Innovations in Mexican Shrimp Farming Lead to Extended Growing Opportunity

San Diego, CA – September 20, 2004 – Advances in aquaculture production methods have led to an earlier start to this year’s Mexican shrimp season, according to the Mexican Shrimp Council (Consejo Mexicano del Camarón). While the months of August and September have historically marked the season’s opening, harvesting of the first aquaculture ponds took place this year in mid July. Improved harvesting capabilities have extended the seasonality of Mexican farmed shrimp, advancing producers’ plans of supplying product on a more year-round basis.

Mexican shrimp fishermen, because of their reliance on natural conditions such as currents and shoreline, remain tied to the more traditional growing seasons of August through February.
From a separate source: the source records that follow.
Nitrate reduction (denitrification) in Rhizobium subbaraonis

Class: Nitrogen metabolism. Proteins placed by automatic annotation (unreviewed entries).

Sub-pathway: dinitrogen from nitrate
Step 2 of 4: nitrite reductase (NO-forming) (EC 1.7.2.1). Genes: SAMN05892877_1491 (A0A285V2H1)
  nitric oxide + Fe(III)-[cytochrome c] + H2O = Fe(II)-[cytochrome c] + nitrite + 2 H(+) [RHEA:15233]
Step 4 of 4: nitrous-oxide reductase (EC 1.7.2.4). Genes: nosZ (SAMN05892877_13137, A0A285V109)
  N2 + 2 Fe(III)-[cytochrome c] + H2O = nitrous oxide + 2 Fe(II)-[cytochrome c] + 2 H(+) [RHEA:43108]
Nitrate reduction (denitrification) in Lautropia dentalis

Class: Nitrogen metabolism. Proteins placed by automatic annotation (unreviewed entries).

Sub-pathway: dinitrogen from nitrate
Step 2 of 4: nitrite reductase (NO-forming) (EC 1.7.2.1). Genes: nirK (EHV23_01880, A0A426FQQ8)
  nitric oxide + Fe(III)-[cytochrome c] + H2O = Fe(II)-[cytochrome c] + nitrite + 2 H(+) [RHEA:15233]
Step 4 of 4: nitrous-oxide reductase (EC 1.7.2.4). Genes: EHV23_12760 (A0A3R8LQX1)
  N2 + 2 Fe(III)-[cytochrome c] + H2O = nitrous oxide + 2 Fe(II)-[cytochrome c] + 2 H(+) [RHEA:43108]
# Mannose type O-glycan biosynthesis - Aquella oligotrophica
KEGG pathway nba00515
Organism: Aquella oligotrophica (Prokaryotes > Bacteria > Betaproteobacteria > Aquella)
Class: Metabolism > Glycan biosynthesis and metabolism

## Reactions
* Dolichyl phosphate D-mannose + [Protein]-L-serine => (Man)1 (Ser/Thr)1. Dolichyl phosphate D-mannose + [Protein]-L-serine <=> Dolichyl phosphate + G13027 (R07620, EC 2.4.1.109). Catalysed by dolichyl-phosphate-mannose-protein mannosyltransferase: CUN60_07580, CUN60_07585, CUN60_00050, CUN60_00285.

Peak season generally occurs from September through November in the Gulf of Mexico and from September through January on the Pacific Coast. Mexican fishermen take pride in managing their wild shrimp stocks which produce desired larger sizes. Mostly due to the industry’s long history of protecting the species and the oceans, the Mexican Ministry of Fisheries together with the fishermen themselves enforce staggered openings for in-shore and ocean-bound shrimp boats during the early months.

The Mexican Ministry of Fisheries projects a "good to excellent" 2204/2005 season based on initial test reports. Factors considered in gauging season production quality include color, count and net weight.
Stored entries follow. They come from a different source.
(1,4)-β-D-xylan degradation

Organism: Zea mays Ky21
Source: MaizeGDB_E2P2_Ky21 E2P2 pathway table (computationally predicted pathway/genome database)

Identifier: PWY-6717
Pathway class: Glycan Degradation; Xylan Degradation
Evidence in the reference record: computational

Summary (from the reference record of this pathway):
Xylan is found in the cell walls of plants and some green and red algae, and is the major constituent of hemicellulose. By far the more common type of xylan is a (1→4)-β-D-xylan, a linear polymer of β-D-xylopyranose residues linked by (1→4) glycosidic bonds. This polysaccharide backbone is often decorated by additional sugars, forming complex polymers such as arabinoxylan and glucuronoxylan. Arabinoxylans have been identified in wheat, rye, barley, oat, rice, sorghum, as well as in some other plants: pangola grass, bamboo shoots and rye grass. Glucuronoxylans and glucuronoarabinoxylans are located mainly in the secondary wall and function as an adhesive by forming covalent and non-covalent bonds with lignin, cellulose and other polymers essential to the integrity of the cell wall. Angiosperm (hardwood) glucuronoxylans also have a high rate of substitution (70–80%) by acetyl groups, at position 2 and/or 3 of the β-D-xylopyranosyl The degradation of cell wall is immensely important in industrial production as a supplement in animal feed, food and beverages, textiles, bleaching and production of biofuels. The main enzymes involved in xylan degradation are the xylanases. These enzymes are produced mainly by microorganisms that break down plant cell walls, but are also present in marine algae, protozoans, crustaceans, insects, snails and seeds of land plants [PMID 9118232]. The principle source of xylanases for the industry are filamentous fungi, since they secrete these enzymes into the medium and their xylanase levels are very high [PMID 15944805]. In recent years there has been a focus on xylanases from extremophiles that can withstand high temperatures and extreme pH found during industrial processes [PMID 21120468]. Due to the complex structure of xylan polymers, degradation requires a number of different types of enzymes working in tandem. These include endoxylanases (EC 3.2.1.8, endo-1,4-β-xylanase; EC 3.2.1.136, glucuronoarabinoxylan endo-1,4-β-xylanase), β-xylosidases (EC 3.2.1.156, oligosaccharide reducing-end xylanase; EC 3.2.1.37, xylan 1,4-β-xylosidase), ferulate esterases (EC 3.1.1.73), acetylxylan esterases (EC 3.1.1.72), α-glucuronidases (EC 3.2.1.139), arabinases (EC 3.2.1.99 and arabinofuranosidases (EC 3.2.1.55).

Reactions in order:
1. a (1→4)-β-D-xylan + n H2O => n (1->4)-β-D-xylan oligosaccharide (EC 3.2.1.8; 3.2.1.8-RXN)
   enzyme: endo-1,4-beta-xylanase, encoded by Zm00031ab008130, Zm00031ab010840, Zm00031ab028950, Zm00031ab097060, Zm00031ab129410, Zm00031ab129540, Zm00031ab226470, Zm00031ab251880, Zm00031ab318540, Zm00031ab416910, Zm00031ab416920, Zm00031ab419240, Zm00031ab437890
2. a (1->4)-β-D-xylan oligosaccharide + n H2O => n β-D-xylopyranose (EC 3.2.1.37; 3.2.1.37-RXN)
   enzyme: xylan 1,4-beta-xylosidase, encoded by Zm00031ab078560, Zm00031ab093990, Zm00031ab104210, Zm00031ab111140, Zm00031ab127850, Zm00031ab129850, Zm00031ab171270, Zm00031ab203530, Zm00031ab206740, Zm00031ab206760, Zm00031ab265840, Zm00031ab275930, Zm00031ab327370, Zm00031ab340680, Zm00031ab353270, Zm00031ab403680, Zm00031ab449720

Genes (30): Zm00031ab008130, Zm00031ab010840, Zm00031ab028950, Zm00031ab097060, Zm00031ab129410, Zm00031ab129540, Zm00031ab226470, Zm00031ab251880, Zm00031ab318540, Zm00031ab416910, Zm00031ab416920, Zm00031ab419240, Zm00031ab437890, Zm00031ab078560, Zm00031ab093990, Zm00031ab104210, Zm00031ab111140, Zm00031ab127850, Zm00031ab129850, Zm00031ab171270, Zm00031ab203530, Zm00031ab206740, Zm00031ab206760, Zm00031ab265840, Zm00031ab275930, Zm00031ab327370, Zm00031ab340680, Zm00031ab353270, Zm00031ab403680, Zm00031ab449720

"The industry is on target this year with ocean going boats within the Gulf of Mexico having left their ports in late August," said John Filose, vice president of sales and marketing for San Diego-based Ocean Garden Products and a founding member of the Mexican Shrimp Council.

Mexican shrimp farming is lauded for its semi-intensive methods, meaning that the concentration of shrimp in ponds is not as great as in the high-density farms common in other parts of the world. Shrimp are allowed to mature for their entire, 170- to 180-day growth cycle resulting in larger sizes and firmer textures when compared with farmed shrimp of other origins.

Mexican Shrimp already enjoys a level of prestige among culinary connoisseurs and seafood lovers because of an idyllic habitat and the long-standing commitment of Mexican shrimp producers, processors and importers to optimum quality assurance from harvest to package.

With members from both Mexico and the U.S., the Council’s primary focus is to educate those who purchase shrimp, in particular the U.S. foodservice industry, about the many reasons why Mexican Shrimp as a premium product tastes better, is of the highest quality and is more satisfying to consumers.

The Mexican Shrimp Council is a group of producers, processors, suppliers and marketers working together to educate the foodservice industry and consumer audiences about the quality aspects and price-value relationship of Mexican Shrimp. For more information, please visit www.mexicanshrimp.org.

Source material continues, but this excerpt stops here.